(Source data)
[Start of Attachment]

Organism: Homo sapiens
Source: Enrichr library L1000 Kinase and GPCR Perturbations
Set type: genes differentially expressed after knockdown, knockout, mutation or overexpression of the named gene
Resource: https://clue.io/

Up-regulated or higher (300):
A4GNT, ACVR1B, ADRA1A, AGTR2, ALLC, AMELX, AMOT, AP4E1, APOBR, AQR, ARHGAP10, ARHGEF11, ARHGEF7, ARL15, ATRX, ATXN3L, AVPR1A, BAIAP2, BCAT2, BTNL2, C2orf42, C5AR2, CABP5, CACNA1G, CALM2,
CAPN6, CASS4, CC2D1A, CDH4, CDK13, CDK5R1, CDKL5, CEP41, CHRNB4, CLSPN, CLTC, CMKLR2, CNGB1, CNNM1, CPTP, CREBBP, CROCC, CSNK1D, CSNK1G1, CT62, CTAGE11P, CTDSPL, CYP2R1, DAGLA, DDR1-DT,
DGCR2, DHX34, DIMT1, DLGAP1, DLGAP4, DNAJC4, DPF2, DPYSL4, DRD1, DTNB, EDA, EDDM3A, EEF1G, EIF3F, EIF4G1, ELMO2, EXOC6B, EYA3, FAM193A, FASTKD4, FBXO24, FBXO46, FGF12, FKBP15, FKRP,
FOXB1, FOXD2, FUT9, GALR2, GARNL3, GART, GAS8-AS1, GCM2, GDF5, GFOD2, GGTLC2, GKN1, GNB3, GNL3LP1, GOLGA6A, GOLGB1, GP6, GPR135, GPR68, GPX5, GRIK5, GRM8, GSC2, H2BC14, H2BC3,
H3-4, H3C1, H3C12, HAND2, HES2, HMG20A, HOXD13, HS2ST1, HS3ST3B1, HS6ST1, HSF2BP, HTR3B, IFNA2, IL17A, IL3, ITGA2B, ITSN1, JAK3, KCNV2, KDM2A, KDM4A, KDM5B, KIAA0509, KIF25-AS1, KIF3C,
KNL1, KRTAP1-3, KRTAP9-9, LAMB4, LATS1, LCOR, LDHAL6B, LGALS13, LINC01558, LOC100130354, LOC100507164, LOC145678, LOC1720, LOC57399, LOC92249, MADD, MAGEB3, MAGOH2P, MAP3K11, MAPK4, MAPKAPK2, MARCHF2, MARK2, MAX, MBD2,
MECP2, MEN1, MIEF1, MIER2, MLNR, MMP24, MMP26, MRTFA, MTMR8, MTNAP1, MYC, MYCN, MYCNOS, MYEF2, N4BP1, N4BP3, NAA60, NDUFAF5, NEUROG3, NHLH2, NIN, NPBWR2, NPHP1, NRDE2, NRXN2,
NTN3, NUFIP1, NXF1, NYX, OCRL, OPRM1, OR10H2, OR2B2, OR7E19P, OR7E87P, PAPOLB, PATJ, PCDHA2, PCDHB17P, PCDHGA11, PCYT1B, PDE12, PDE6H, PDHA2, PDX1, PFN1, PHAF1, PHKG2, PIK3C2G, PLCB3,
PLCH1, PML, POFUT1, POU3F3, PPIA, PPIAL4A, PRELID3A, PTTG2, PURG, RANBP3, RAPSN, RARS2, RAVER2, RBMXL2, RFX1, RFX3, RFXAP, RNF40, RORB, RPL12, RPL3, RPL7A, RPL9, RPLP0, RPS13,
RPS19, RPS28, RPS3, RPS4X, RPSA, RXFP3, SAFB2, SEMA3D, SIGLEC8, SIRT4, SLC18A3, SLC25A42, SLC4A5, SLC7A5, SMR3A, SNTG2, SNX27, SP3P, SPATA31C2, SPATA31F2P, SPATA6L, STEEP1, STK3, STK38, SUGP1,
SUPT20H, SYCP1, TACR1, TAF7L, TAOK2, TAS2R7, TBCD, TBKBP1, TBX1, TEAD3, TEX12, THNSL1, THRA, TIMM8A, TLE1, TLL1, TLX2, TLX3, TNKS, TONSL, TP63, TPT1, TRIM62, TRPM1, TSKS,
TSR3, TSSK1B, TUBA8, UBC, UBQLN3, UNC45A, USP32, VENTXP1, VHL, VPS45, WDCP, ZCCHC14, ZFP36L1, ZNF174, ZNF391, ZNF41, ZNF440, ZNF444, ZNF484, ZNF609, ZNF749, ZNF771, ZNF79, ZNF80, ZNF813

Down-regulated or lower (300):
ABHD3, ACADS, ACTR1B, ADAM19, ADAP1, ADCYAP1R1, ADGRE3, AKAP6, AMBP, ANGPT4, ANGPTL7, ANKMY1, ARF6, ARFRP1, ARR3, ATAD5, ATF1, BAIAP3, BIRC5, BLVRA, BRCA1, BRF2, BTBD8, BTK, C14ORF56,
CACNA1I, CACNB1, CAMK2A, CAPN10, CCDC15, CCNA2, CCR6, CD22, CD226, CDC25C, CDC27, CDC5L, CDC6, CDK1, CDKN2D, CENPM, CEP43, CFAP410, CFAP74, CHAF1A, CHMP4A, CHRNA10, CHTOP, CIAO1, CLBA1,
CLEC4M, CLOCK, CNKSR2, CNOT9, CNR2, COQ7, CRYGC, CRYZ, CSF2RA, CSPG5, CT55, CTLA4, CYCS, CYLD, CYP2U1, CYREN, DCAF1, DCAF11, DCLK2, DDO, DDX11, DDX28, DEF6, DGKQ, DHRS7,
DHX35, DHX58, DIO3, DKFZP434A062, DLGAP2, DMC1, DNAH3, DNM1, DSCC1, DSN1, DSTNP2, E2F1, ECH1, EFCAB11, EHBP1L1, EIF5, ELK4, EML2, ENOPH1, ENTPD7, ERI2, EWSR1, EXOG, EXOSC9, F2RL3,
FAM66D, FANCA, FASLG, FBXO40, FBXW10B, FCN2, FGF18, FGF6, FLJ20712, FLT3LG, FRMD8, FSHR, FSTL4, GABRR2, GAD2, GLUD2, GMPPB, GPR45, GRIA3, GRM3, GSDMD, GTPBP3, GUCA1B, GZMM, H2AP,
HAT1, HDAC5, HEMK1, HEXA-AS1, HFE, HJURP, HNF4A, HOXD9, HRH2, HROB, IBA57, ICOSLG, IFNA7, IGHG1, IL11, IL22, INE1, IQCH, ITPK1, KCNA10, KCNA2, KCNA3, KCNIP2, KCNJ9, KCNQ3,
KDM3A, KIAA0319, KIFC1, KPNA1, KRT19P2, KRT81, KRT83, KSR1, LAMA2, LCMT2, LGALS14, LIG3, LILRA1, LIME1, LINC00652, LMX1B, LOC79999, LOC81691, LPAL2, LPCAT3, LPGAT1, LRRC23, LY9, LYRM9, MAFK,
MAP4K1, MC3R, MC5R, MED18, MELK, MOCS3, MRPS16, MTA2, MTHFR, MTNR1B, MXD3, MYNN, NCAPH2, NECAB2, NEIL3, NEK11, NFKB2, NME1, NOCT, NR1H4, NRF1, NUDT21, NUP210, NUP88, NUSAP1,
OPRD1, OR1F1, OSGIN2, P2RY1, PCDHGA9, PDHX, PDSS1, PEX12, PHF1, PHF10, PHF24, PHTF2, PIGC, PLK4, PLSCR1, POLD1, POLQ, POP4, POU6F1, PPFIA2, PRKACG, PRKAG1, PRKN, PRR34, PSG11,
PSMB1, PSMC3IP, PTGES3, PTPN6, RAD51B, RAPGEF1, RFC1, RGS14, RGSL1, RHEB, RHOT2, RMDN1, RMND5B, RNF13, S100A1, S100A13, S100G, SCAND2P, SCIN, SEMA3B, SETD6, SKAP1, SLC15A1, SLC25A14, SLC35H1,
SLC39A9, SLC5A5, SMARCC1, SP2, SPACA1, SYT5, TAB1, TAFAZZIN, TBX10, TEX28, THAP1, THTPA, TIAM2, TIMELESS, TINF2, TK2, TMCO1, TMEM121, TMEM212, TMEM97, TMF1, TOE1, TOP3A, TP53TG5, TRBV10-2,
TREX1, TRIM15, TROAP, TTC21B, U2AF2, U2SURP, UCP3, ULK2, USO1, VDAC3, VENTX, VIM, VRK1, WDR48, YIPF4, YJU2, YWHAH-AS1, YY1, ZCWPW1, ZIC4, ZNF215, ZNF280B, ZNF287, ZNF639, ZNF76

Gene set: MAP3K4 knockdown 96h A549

[End of Attachment]

**TASK:**
Give the number of lines in the entries above that include the string "knockdown". Write nothing but that number.

**ANSWER TO THE EXERCISE:**
2